Ему никто не ответил, резвые лошади пошли рысью, и мы через переулок выехали на главную улицу города Троицка..
Короткий осенний день быстро шел к концу. Серенькие сумерки начали стремительно съедать пространство. Сначала исчезла перспектива, а потом и близкие объекты начали превращаться в свои темные очертания. Я остановил лошадей, и мы устроили недолгое совещание. Ордынцева настаивала на поездке в губернский город. Там у левых эсеров в губкоме было квалифицированное большинство, и она считала, что ее там непременно поддержат и разберутся с беспределом, творящимся в Троицке. Опухтин был решительно против, он даже затрясся, когда услышал ее предложение.
— Ты шутишь, товарищ Ордынцева? Если мы поедем в губком, то нам никогда не дадут выехать из уезда. Медведь уже сообщил всем, кому нужно, чтобы нас задержали живыми или мертвыми! Ты понимаешь, что это значит? Нас поставит к стенке первый же чекист или чоновец! Нам нужно уходить в лес и пешком пробираться в соседнюю губернию.
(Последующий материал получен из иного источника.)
# negative regulation of leukocyte apoptotic process

Organism: Homo sapiens
Source: Harmonizome dataset GO Biological Process Annotations 2023
Set type: biological process
Association: gene-biological process associations from curated gene annotations
Measurement: association by literature curation

Any process that stops, prevents, or reduces the frequency, rate or extent of leukocyte apoptotic process. (Gene Ontology, GO_2000107)

Genes (12):
- AXL (AXL receptor tyrosine kinase)
- CCL19 (C-C motif chemokine ligand 19)
- CCL21 (C-C motif chemokine ligand 21)
- CCR7 (C-C motif chemokine receptor 7)
- CXCL12 (C-X-C motif chemokine ligand 12)
- GAS6 (growth arrest specific 6)
- HCLS1 (hematopoietic cell-specific Lyn substrate 1)
- IRF7 (interferon regulatory factor 7)
- LILRB1 (leukocyte immunoglobulin like receptor B1)
- MERTK (MER proto-oncogene, tyrosine kinase)
- NOD2 (nucleotide binding oligomerization domain containing 2)
- SELENOS (selenoprotein S)

Link: http://amigo.geneontology.org/amigo/term/GO_2000107
Micall1
Mus musculus, miEAA, miRTarBase mature

microRNAs (4):
mmu-miR-466k, mmu-miR-466i-5p, mmu-miR-466d-5p, mmu-miR-466l-5p
# PMC8247203-12894 2021 856 MOESM1 ESM.docx-0-Up-regulated Genes Good Prognosis HR 1 Quadratic Down Genes 3

Organism: Homo sapiens
Source: Enrichr library Rummagene signatures
Set type: gene sets mined from supplementary tables of open-access papers
Resource: https://rummagene.com/

Labelled up (26):
FLRT3, CP, PSG7, NR4A2, PSG6, CEBPD, TGM4, B3GNT5, DKK1, RND1, PSG1, ZFP36, JUNB, PSG9, CEACAM6, NR4A1, CEACAM1, SOCS3, PSG8, CEACAM5, ERRFI1, PSG3, SIK1, CLDN1, CEACAM7,
PSG4

Study: PMC8247203
Transcription factor: PHOX2A (paired like homeobox 2A)
Species: Homo sapiens
Database: ChEA3 tissue library, adipose
Content: genes co-expressed with the factor in samples of this tissue

Co-expressed genes (300):
SUMO2P6, RP11-345J4.3, CTD-2353N24.1, IFNA5, SPACA1, TMPRSS11A, IPMKP1, CBX3P1, RP1-203P18.1, RP11-560B16.5, RP11-422P24.9, CTC-311G1.1, RP11-584P21.4, CACYBPP1, FCF1P3, MARK3P1, RP11-59H7.1, RPL7P39, CCDC74BP1, RP11-646I19.1, CTC-571O20.1, RP11-347C12.3, BANF1P3, NPM1P32, C19orf48P,
KCNG3, POM121L14P, PTPN2P1, BTBD17, GSTA9P, RP11-885L14.1, RP11-514O12.4, RP11-270F18.2, HSF5, PRELID3BP4, RP11-17E4.1, RP11-172F4.2, RPEP3, RP11-346C16.2, RPL17P33, RPS7P5, RP4-566D2.1, ARTN, CTD-2110K23.1, AC079922.2, FTLP1, MTND4LP30, AC007229.3, FSD2, RP11-263K19.8,
ELOA3BP, RP11-20I23.3, RPL7P52, HSFY1, AC011406.2, RP11-468E2.6, RP11-504P24.5, CAGE1, NPM1P34, YRDCP1, RP11-47G11.2, DKC1, RP11-476C8.2, OSTCP8, RBM43P1, RP11-209A2.1, HNRNPA1P73, RP11-803B1.2, RP11-249L21.4, RP11-473O4.1, RPL15P20, RPS24P8, PGAM1P11, MS4A5, OXGR1,
RP11-270C12.3, GRK7, PGBP, RP11-20O24.1, AC138645.2, RBM22P4, RP11-182I10.1, KRT36, CA15P1, GLYATL1P1, PGAM1P5, RP4-687K1.2, UBE2V1P2, HSPD1P16, RP11-302B13.5, RP11-874G11.1, DUTP1, RP11-460G11.2, GAPDHP76, RP11-296P7.4, RP11-11M20.2, RETN, NBPF17P, DDX55P1, LCN1P1,
RP11-292B8.2, SAPCD2P3, TMEM45B, H3C9P, RP11-10L12.2, ZG16, ASIP, RP4-633I8.3, RP11-687F6.4, AC068044.1, RPL21, PMS2P11, RP13-128O4.3, CSKMT, SETP4, PPP1R27, PSG10P, RP11-624D20.1, RPS2P4, TMEM74, RP11-390P2.2, COX6CP1, TRO, MTND1P11, EIF2S2P5,
LRRC18, TMPRSS11D, RP11-564A8.4, CTD-2522E6.4, RP11-225N10.3, CTC-325H20.7, NANOGNB, AC073551.1, RP11-766H1.1, ASCL5, RANBP1, EIF4A2P4, RPL7P36, RP11-378J18.6, RP11-80I15.1, RP11-315D13.1, KHDC1, SMURF2, RP11-618P17.4, MRPL37P1, RP11-449H3.1, ARHGAP42P5, ADAM21P1, KLHL2P1, AC008280.3,
EFCAB8, RAD17P2, RP11-468O2.1, NLRP8, ZNF322P1, DUXA, RP11-384B12.3, RPL23A, GAPDHP68, GDI2P2, ZNF355P, RAD21L1, GNAQP1, GNL3LP1, TM4SF19-DYNLT2B, CTD-2192J16.20, RP11-570G20.1, RP11-295B17.6, TMPRSS15, MKRN2OS, RP11-357G3.1, HOATZ, MTND5P14, PGPEP1L, RPL15P18,
CTD-2550O8.5, NIP7P3, IFITM9P, RBMX, CTD-2207O23.12, RP11-834C11.12, BNIP3P40, RP11-36C20.1, METTL21AP1, XXBAC-BPG32J3.22, ZSCAN4, HNRNPA1P15, RPL23AP23, NPM1P33, RWDD4P1, ELAVL4, NPM1P14, TEX11, INSL3, SLC36A3, ABCG5, GCNT7, AC136289.1, QRSL1P3, CDCA4P4,
SEC13P1, RP1-199J3.5, AC124914.3, SBK3, OR51F2, AL034550.1, SLC46A2, ZNF638, BLTP3A, EEF1B2P1, SAMD11P1, CH17-8C20.5, CHRNA3, SAXO1, RP11-95J11.1, USP9YP3, RP4-635A23.3, DMBT1L1, APOC4, RPL17-C18orf32, RP11-2I17.1, SCN10A, CSNK1A1P1, TMEM107, FTH1P1,
SLCO5A1, AC108925.1, AC006033.22, EEF1A1P4, ADARB2, GS1-165B14.2, BIN2P1, RP11-383G6.4, SPATC1, AD000671.6, STARD6, FLT3, ELOA2, PDSS1P1, GAPDHP72, CTC-359D24.3, SPATA21, EGLN3P1, ST18, SLC5A10, POM121B, PHKA1P1, ZNF90P1, RPL3, CDK18,
ESRRAP1, CDK5R1, TAF1D, RP11-298A10.2, PTCHD3P3, NOP58, CYP2W1, RPL23AP57, GDF7, TAS2R5, GAPDHP61, RNASEK-C17orf49, NOTO, RPL7P41, NUDT10, RP11-216L13.17, CTAGE9, NKX2-3, RP11-290L1.4, WFDC8, DPP9, RPL13, PIPOX, ANAPC1P1, SDS,
ACER1, FUT7, LY6G5C, GPR141, KCNA6, RP11-74D7.1, GTF2IRD1P1, ISCA2P1, EIF4A2, TFR2, RPS3P2, ADCY3, ASB18, EIF4BP6, NOXO1, GNA15, RP11-146N23.1, AC109829.2, AL645728.1, RP5-1056L3.3, AC009302.2, JAKMIP2, RP11-668G10.2, GP5, RP11-420A21.1
Organism: Homo sapiens
Source: Orphanet rare diseases and associated genes

Associated genes (1):
- BEST1 (bestrophin 1): disease-causing germline mutation(s), PMID:18611979 PMID:21072067

Disease: Autosomal dominant vitreoretinochoroidopathy
A rare, genetic, vitreous-retinal disease characterized by ocular developmental anomalies such as microcornea, a shallow anterior chamber, glaucoma and cataract. Abnormal chorioretinal pigmentation is present, usually lying between the vortex veins and the ora serrata for 360 degrees.
Identifier: ORPHA:3086
Parent terms: is a Syndromic microspherophakia; is a Rare isolated progressive vitreoretinopathy
Gene list: HP_GENITAL_HERNIA
Species: Homo sapiens
Database: MSigDB 2026.2.Hs, Human Phenotype Ontology
Description: Genital hernia
Exact source: HP:0100823

Members (8):
TNXB, COL1A1, COL3A1, ELN, RPS6KA3, COL5A1, COL5A2, SMAD3
GO term: oxidized purine nucleobase lesion DNA N-glycosylase activity
Species: Mus musculus
Database: Gene Ontology annotations
Description: Catalysis of the removal of oxidized purine bases by cleaving the N-C1' glycosidic bond between the oxidized purine and the deoxyribose sugar. The reaction involves the formation of a covalent enzyme-substrate intermediate. Release of the enzyme and free base by a beta-elimination or a beta, gamma-elimination mechanism results in the cleavage of the DNA backbone 3' of the apurinic (AP) site.
Identifier: GO:0008534
Synonyms: oxidized purine base lesion DNA N-glycosylase activity
Parent terms: is a oxidized base lesion DNA N-glycosylase activity
Child terms with annotated genes: 8-oxo-7,8-dihydroguanine DNA N-glycosylase activity (2)
Aspect: molecular function
Evidence codes: IDA direct assay; IEA electronic annotation; IMP mutant phenotype; ISO sequence orthology

Genes annotated directly (1):
- Ogg1 (8-oxoguanine DNA-glycosylase 1): enables, IMP PMID:10557315; IDA PMID:9207108; IEA; ISO

Further genes annotated to more specific terms (1):
Mutyh
hypertrophic cardiomyopathy 6
Homo sapiens, GenCC gene-disease validity submissions

Identifier: MONDO:0010946

Genes (1):
- PRKAG2 (protein kinase AMP-activated non-catalytic subunit gamma 2): strong (autosomal dominant, Labcorp Genetics (formerly Invitae)) PMID:11371514 PMID:11827995; definitive (autosomal dominant, G2P) PMID:11371514 PMID:12015471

Меня перспектива блуждать поздней осенью по лесам совсем не устраивала. Тем более, что мы с Дашей вообще оказались на чужом пиру и не имели к разборкам местных товарищей никакого отношения. Однако, похоже, Илья Ильич знал, что говорит, и не прислушаться к его мнению было бы, по меньшей мере, глупо.
— Как вы представляете, выйти отсюда лесом? — спросил я. — Мы с вами еле стоим на ногах, и у нас нет ни крошки еды.
— Лучше быть живым в дерьме, чем мертвым в шоколаде, — мрачно изрек мудрую мысль Опухтин.
— Мертвыми можно оказаться и без шоколада. Вы знаете, как отсюда выбраться?
Илья Ильич опять воспользовался уже известным мне приемом, посмотрел в упор честными выпуклыми глазами:
— Конечно, знаю, я ведь местный житель! Скоро нам по пути будет Пьяный лес, мы им выйдем к Раскатовой пустоши, а там через пять верст столбовая дорога на юг. Она в другом уезде, и Медведь нас не достанет. Вы, товарищи, не беспокойтесь, со мной не заблудитесь.
Возможно, я бы и поверил ему на слово, не сочти он необходимым углубить тему и в доказательство продолжать смотреть на меня в упор, не отводя взгляда. Действовал он согласно принципу: «Честные люди глаз не прячут»!
— На родной земле я знаю каждый камень, каждую канавку, мне знакомы все тропы и ручьи! — патетически сообщил он, после чего я понял, что все это вранье. — Я обошел все тенистые дубравы! — добавил он в заключение, и только что не раскланялся перед благодарными зрителями.